Thanks, laying out the arguments here once and not having to repeat it on the countless flags seems like a good idea, if @raymie is willing to accept the result?

Since raymie has chimed in and referenced some of the particulars, here’s detailed background information:

The project which explicitly attempts to create English and French names for all species in Canada if they don’t already have one (full list of names available for download as an Excel spreadsheet):
https://www.wildspecies.ca/common-names

NatureServe imported some of these names, where they’re visible on their Explorer tool. This is the source raymie has been citing recently:
https://explorer.natureserve.org/

My interest is in spiders, so I can speak about the systemic quality issues in the made-up spider names. I suspect quality varies, e.g. I expect the bird names were just copied from the AOS names, so those are probably fine. But the spider names have (at least) the following issues:

  • new common names created for species which already have common names
  • new common names which duplicate existing common names of other species, e.g. “Striped Fishing Spider” for Dolomedes striatus when D. scriptus is already known by that name
  • missed species and genera (I don’t even agree with the goal to create names for all the species, but the sloppiness pains me. They made names for all 400 dwarf spiders in Canada and then missed a whole genus of Wolf Spiders.)
  • overly generic names (e.g. “Common Orbweaver”, “Eurasian Wolf Spider”)
  • naming families after characteristics unique to one genus, e.g. “Feather-legged Triangleweaver” for Uloborus glomosus when the genus Hyptiotes are the only triangleweavers in the family (the other genera all do full orb-webs)
  • names badly calqued from the scientific name, e.g. “Pink Orbweaver” for Eustala rosae, which is neither pink nor associated with roses - it was “Named in honor of Mrs. Rose Berlin of Salt Lake City who was a member of the collecting party.” (quote from the paper which named the species).

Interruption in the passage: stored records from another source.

One subsystem of AGORA2 Blautia nov ERR2221260, a genome-scale metabolic model of Blautia nov ERR2221260, version 2.01: 8 reactions and 7 genes.

reaction | equation | compartment | EC | gene rule | PMID
acyl-carrier protein synthase | apoprotein + CoA => acyl carrier protein + H+ + adenosine 3,5-bismonophosphate(4-) | cytosol | 2.7.8.7 | - | -
2 dehydropantoate 2 reductase | 2-Dehydropantoate + H+ + NADPH <=> NADP+ + (R)-Pantoate | cytosol | 1.1.1.169 | ERR2221260.contigs.RAST.CDS.174 or (ERR2221260.contigs.RAST.CDS.748 or ERR2221260.contigs.RAST.CDS.1069) | -
Pantothenate Kinase | ATP + (R)-Pantothenate => D-4-Phosphopantothenate + ADP + H+ | cytosol | 2.7.1.33 | ERR2221260.contigs.RAST.CDS.2495 | -
Phosphopantothenate-Cysteine Ligase | D-4-Phosphopantothenate + ATP + L-cysteine => N-((R)-4-Phosphopantothenoyl)-L-cysteine + AMP + H+ + Diphosphate | cytosol | 6.3.2.-, 6.3.2.5 | ERR2221260.contigs.RAST.CDS.2497 | -
Phosphopantothenoylcysteine Decarboxylase | N-((R)-4-Phosphopantothenoyl)-L-cysteine + H+ => CO2 + Pantetheine 4-phosphate | cytosol | 4.1.1.36 | ERR2221260.contigs.RAST.CDS.2497 and ERR2221260.contigs.RAST.CDS.2497 | -
Phosphopantetheine Adenylyltransferase (Ec 2.7.7.3) | ATP + H+ + Pantetheine 4-phosphate => Dephospho-CoA + Diphosphate | cytosol | - | ERR2221260.contigs.RAST.CDS.3264 | -
Dephospho Coenzyme A Kinase | ATP + Dephospho-CoA => ADP + CoA + H+ | cytosol | 2.7.1.24 | ERR2221260.contigs.RAST.CDS.3130 | -
(R)-4-Phosphopantothenate:L-Cysteine Ligase Ec:6.3.2.5 | D-4-Phosphopantothenate + CTP + L-cysteine => N-((R)-4-Phosphopantothenoyl)-L-cysteine + CMP + H+ + Diphosphate | cytosol | 6.3.2.5 | ERR2221260.contigs.RAST.CDS.2497 | -

Genes: ERR2221260.contigs.RAST.CDS.3130, ERR2221260.contigs.RAST.CDS.174, ERR2221260.contigs.RAST.CDS.748, ERR2221260.contigs.RAST.CDS.1069, ERR2221260.contigs.RAST.CDS.2495, ERR2221260.contigs.RAST.CDS.2497, ERR2221260.contigs.RAST.CDS.3264

Subsystem: CoA synthesis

These are cherry-picked examples, but I think they faithfully demonstrate the systematic lack of care put into researching existing spider names and creating new ones.

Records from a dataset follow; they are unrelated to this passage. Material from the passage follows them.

filtered-Reactions.tbl (DriesClose/Validation-PaRMMoSaHN): purine nucleobases degradation I (anaerobic)
Organism: an organism or community that the file does not name
3 reactions and 4 genes.

1. ATP:acetate phosphotransferase, EC 2.7.2.1
   ATP + Acetate ⇌ ADP + Acetylphosphate  (cytosol)
   Genes: EGBHEG_19490

2. 5,10-Methenyltetrahydrofolate 5-hydrolase(decyclizing), EC 3.5.4.9
   H2O + 5-10-Methenyltetrahydrofolate ⇌ H+ + 10-Formyltetrahydrofolate  (cytosol)
   Genes: EGBHEG_22050

3. Guanine aminohydrolase, EC 3.5.4.3
   H2O + H+ + Guanine → NH3 + XAN  (cytosol)
   Genes: EGBHEG_01140 or EGBHEG_25045

Genes: EGBHEG_19490, EGBHEG_22050, EGBHEG_01140, EGBHEG_25045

You can download the full list in an Excel Spreadsheet from wildspaces.ca if you want to examine the names they came up with for taxa you know a lot about. I’m interested to hear whether the same sorts of issues exist in other taxa, and whether they’re more or less severe.

If the problems are as widespread as I suspect, it would probably be best to make a blanket ruling that names solely sourced from this list should not be added to iNaturalist so that they can be removed quickly if they are added to iNaturalist.